Gli abitanti di Ercolano e Pompei sono morti in modo terribile, peggio di quanto si pensasse

Sangue in ebollizione ed esplosione del cranio, altro che morte "nel sonno" o comunque immediata. La tragica fine degli antichi abitanti di Ercolano e Pompei, così come di altre cittadine della zona del Vesuvio, è stata anche peggiore di quanto si sia sempre creduto.
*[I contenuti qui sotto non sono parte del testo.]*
Organism: Arabidopsis thaliana
Category: Metabolite Pathway / Metabolic

## Description
Vitamin B6 is a water-soluble vitamin essential for all living organisms. It is an important cofactor for enzymatic reactions in over one hundred different cellular reactions and processes. Vitamin B6 exists in different natural forms called vitamers, which are produced by plants, bacteria, and fungi, but not by animals and humans. These vitamers include: pyridoxal (PL), pyridoxine (PN) and pyridoxamine (PM) and their phosphorylated vitamers, PLP, PNP and PMP respectively. Vitamin B6 metabolic pathway was mainly characterized in E. coli, however most organisms, including plants, utilize an alternate pathway. In plants, the various vitamers can be produced via different specific pathways. In A. thaliana, this biosynthetic pathway involves few subpathways, which include: glycolysis, pentose phosphate pathway (PPP), and glyoxylate and dicarboxylate metabolism. Glyceraldehyde 3-phosphate produced by glycolysis and ribulose 5-phosphate produced by PPP are synthesized to pyridoxal 5-phosphate by a synthase. Pyridoxal 5-phosphate is then dephosphorylated to pyridoxal. Pyridoxal, a form of vitamin B6, could act as a precursor for butanoate metabolsim. Moreover, from PPP, 2-Oxo-3-hydroxy-4-phosphobutanoate is produced, this is synthesized to O-phospho-4-hydroxy-L-threonine and then to 4-hydroxy-L-threonine. Pyridoxine could also be produced after a multistep reaction from 4-hydroxy-L-threonine, which is then synthesized to pyridoxal. Glycoaldehyde produced from glyoxylate and dicarboxylate metabolism is converted to pyridoxine. Pyridoxine could also undergo phosphorylation where it is converted to pyridoxine phosphate which is then synthesized to pyridoxal 5-phosphate where the later is dephosphorylated to pyridoxal. Pyridoxal could also be synthesized to pyridoxamine, this that is phosphorylated to pyridoxamin 5-phosphate, which is then synthesized to pyridoxal 5-phosphate.

## Steps
1. Pyridoxine + Phosphate => Water + Pyridoxine 5'-phosphate; catalysed by Inorganic pyrophosphatase 2 (PEPC1)
2. Oxygen + Pyridoxine 5'-phosphate => Hydrogen peroxide + Pyridoxal 5'-phosphate; catalysed by Pyridoxine/pyridoxamine 5'-phosphate oxidase 1, chloroplastic (PPOX); in Chloroplast
3. Water + Pyridoxal 5'-phosphate => Pyridoxal + Phosphate; catalysed by Inorganic pyrophosphatase 2 (PEPC1)
4. Pyridoxal + Adenosine triphosphate => Pyridoxal 5'-phosphate + Adenosine diphosphate; catalysed by Pyridoxal kinase (SOS4); in Cytoplasm
5. Water + O-Phospho-4-hydroxy-L-threonine => Phosphate + 4-Hydroxy-L-threonine; catalysed by Threonine synthase 2 (AT1G72810); EC 4.2.3.1; in Chloroplast
6. Oxygen + Water + Pyridoxamine => Pyridoxal + Ammonia + Hydrogen; catalysed by Pyridoxine/pyridoxamine 5'-phosphate oxidase 1, chloroplastic (PPOX); in Chloroplast
7. Pyridoxine + Oxygen <=> Pyridoxal + Hydrogen peroxide; catalysed by Pyridoxine/pyridoxamine 5'-phosphate oxidase 1, chloroplastic (PPOX); EC 1.4.3.5; in Chloroplast
8. Phosphate + Pyridoxamine => Water + Pyridoxamine 5'-phosphate; catalysed by Inorganic pyrophosphatase 2 (PEPC1); EC 3.1.3.74
9. Oxygen + Water + Pyridoxamine 5'-phosphate => Ammonia + Hydrogen peroxide + Pyridoxal 5'-phosphate; catalysed by Pyridoxine/pyridoxamine 5'-phosphate oxidase 1, chloroplastic (PPOX); EC 1.4.3.5; in Chloroplast
10. Adenosine triphosphate + Pyridoxamine => Pyridoxamine 5'-phosphate + Adenosine diphosphate; catalysed by Pyridoxal kinase (SOS4); EC 2.7.1.35; in Cytoplasm
11. Pyridoxine + Adenosine triphosphate => Pyridoxine 5'-phosphate + Adenosine diphosphate; catalysed by Pyridoxal kinase (SOS4); in Cytoplasm
12. O-Phospho-4-hydroxy-L-threonine + Oxoglutaric acid => 2-Oxo-3-hydroxy-4-phosphobutanoic acid + L-Glutamic acid; catalysed by Phosphoserine aminotransferase 1, chloroplastic (PSAT); EC 2.6.1.52; in Chloroplast
13. D-Glyceraldehyde 3-phosphate + L-Glutamine + D-Ribulose 5-phosphate => 3 Water + Pyridoxal 5'-phosphate + L-Glutamic acid + Phosphate; catalysed by Pyridoxal 5'-phosphate synthase subunit PDX1.1 (PDX1.1); EC 4.3.3.6; in Cytoplasm

## Linked pathways
Glyoxylate and dicarboxylate metabolism via Pyridoxine; Glycolysis via D-Glyceraldehyde 3-phosphate; Pentose phosphate pathway via 2-Oxo-3-hydroxy-4-phosphobutanoic acid; Pentose phosphate pathway via D-Ribulose 5-phosphate

## Proteins
Phosphoserine aminotransferase 1, chloroplastic (PSAT, Q96255); Inorganic pyrophosphatase 2 (PEPC1, Q9FZ62); Pyridoxal kinase (SOS4, Q8W1X2); Threonine synthase 2 (AT1G72810, Q9SSP5); Pyridoxal 5'-phosphate synthase subunit PDX1.1 (PDX1.1, O80448); Pyridoxine/pyridoxamine 5'-phosphate oxidase 1, chloroplastic (PPOX, Q9LTX3)

## Metabolites
2-Oxo-3-hydroxy-4-phosphobutanoic acid; 4-Hydroxy-L-threonine; Adenosine diphosphate; Adenosine triphosphate; Ammonia; D-Glyceraldehyde 3-phosphate; D-Ribulose 5-phosphate; Hydrogen; Hydrogen peroxide; L-Glutamic acid; L-Glutamine; O-Phospho-4-hydroxy-L-threonine; Oxoglutaric acid; Oxygen; Phosphate; Pyridoxal; Pyridoxal 5'-phosphate; Pyridoxamine; Pyridoxamine 5'-phosphate; Pyridoxine; Pyridoxine 5'-phosphate; Water

## References
PMID 17344055, PMID 23734155, PMID 20110903, PMID 10617197, PMID 27862469, PMID 14593172, PMID 10718197, PMID 11130712, PMID 12244454, PMID 11910005, PMID 9734815

Pathway: Vitamin B6 Metabolism (SMP0063472, PW064434)
Rgase B (rxn22500): H2O + Rhamnogalacturonans-I <=> Delta-GalA-rhamnogalacturonan + Rhamnogalacturonan-L-Rhamnose. EC 4.2.2.23; MetaCyc RXN-12173; also called RG-lyase; RGL4; Rgl11A; Rgl11Y; not balanced as written (MI:C:-12/H:-19/O:-11|CI:1); obsolete duplicate of rxn22499
rhamnogalacturonan exolyase (rxn22730): Delta-GalA-rhamnogalacturonan <=> 2-O-(4-deoxy-beta-L-threo-hex-4-enopyranuronosyl)-alpha-L-rhamnopyranose + D-galacturonate-rhamnogalacturonan. EC 4.2.2.24; MetaCyc RXN-12268; also called YesX; alpha-L-rhamnopyranosyl-(1->4)-alpha-D-galactopyranosyluronate exolyase; not balanced as written (MI:C:12/H:19/O:11|CI:-1)
gellan lyase (rxn22731): Gellan <=> beta-D-4-Deoxy-delta4-GlcA-(1->4)-beta-D-Glc-(1->4)-alpha-L-Rha-(1->3)-beta-D-Glc. EC 4.2.2.25; MetaCyc RXN-12269; also called gellan beta-D-glucopyranosyl-(1->4)-D-glucopyranosyluronate lyase; not balanced as written (MI:C:-24/H:-37/O:-21/R:-2|CI:1)
unnamed reaction (rxn45454): CPD-12981 <=> 4-deoxy-L-erythro-hex-4-enopyranuronate. EC 4.2.2.26; MetaCyc RXN-13034; not balanced as written (MI:H:1/R:-1)
# BBS10
Organism: Homo sapiens
Identifier: Q8TAM1
Protein name: BBSome complex assembly protein BBS10

Regulation collected from pathway and interaction resources:
AR (Androgen receptor) regulates transcription of BBS10 [HTRIdb; PMID 20610535]
Binding partners, no direction known: BBS7 [HINT, IntAct; PMID 20080638, 33961781]

Intercellular roles and location: transmembrane
glycogen(n) (cpd16177) in ModelSEED biochemistry

Consumed in:
- H2O + glycogen(n) <=> D-Glucose + glycogen(n-1) (rxn11105)
- H2O + glycogen(n) <=> Maltodextrin + glycogen(n-m) (rxn11106)
- H2O + glycogen(n) <=> Maltose + glycogen(n-2) (rxn11107)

Da un’indagine condotta da un gruppo di ricerca dell’Università di Napoli Federico II emerge un quadro terrificante, che illustra una morte decisamente meno “dolce” di quello finora ipotizzato

Sangue in ebollizione ed esplosione del cranio, altro che morte “nel sonno” o comunque immediata.

La tragica fine degli antichi abitanti di Ercolano e Pompei, così come di altre cittadine della zona del Vesuvio, è stata anche peggiore di quanto si sia sempre creduto. Da un’indagine condotta da un gruppo di ricerca dell’Università di Napoli Federico II emerge un quadro terrificante, che illustra una morte decisamente meno “dolce” di quello finora ipotizzato.

È il 79 d.C. e il Vesuvio, vulcano esplosivo (ancora pericolosamente attivo) erutta con violenza e stermina intere popolazioni che abitano nel circondario. Ercolano, in primis, viene invasa da una coltre di lava incandescente. Pompei, più distante, viene ricoperta da una nube di cenere e gli abitanti, si credeva finora, muoiono per asfissia, ma in molti casi quasi in modo dolce, nel sonno.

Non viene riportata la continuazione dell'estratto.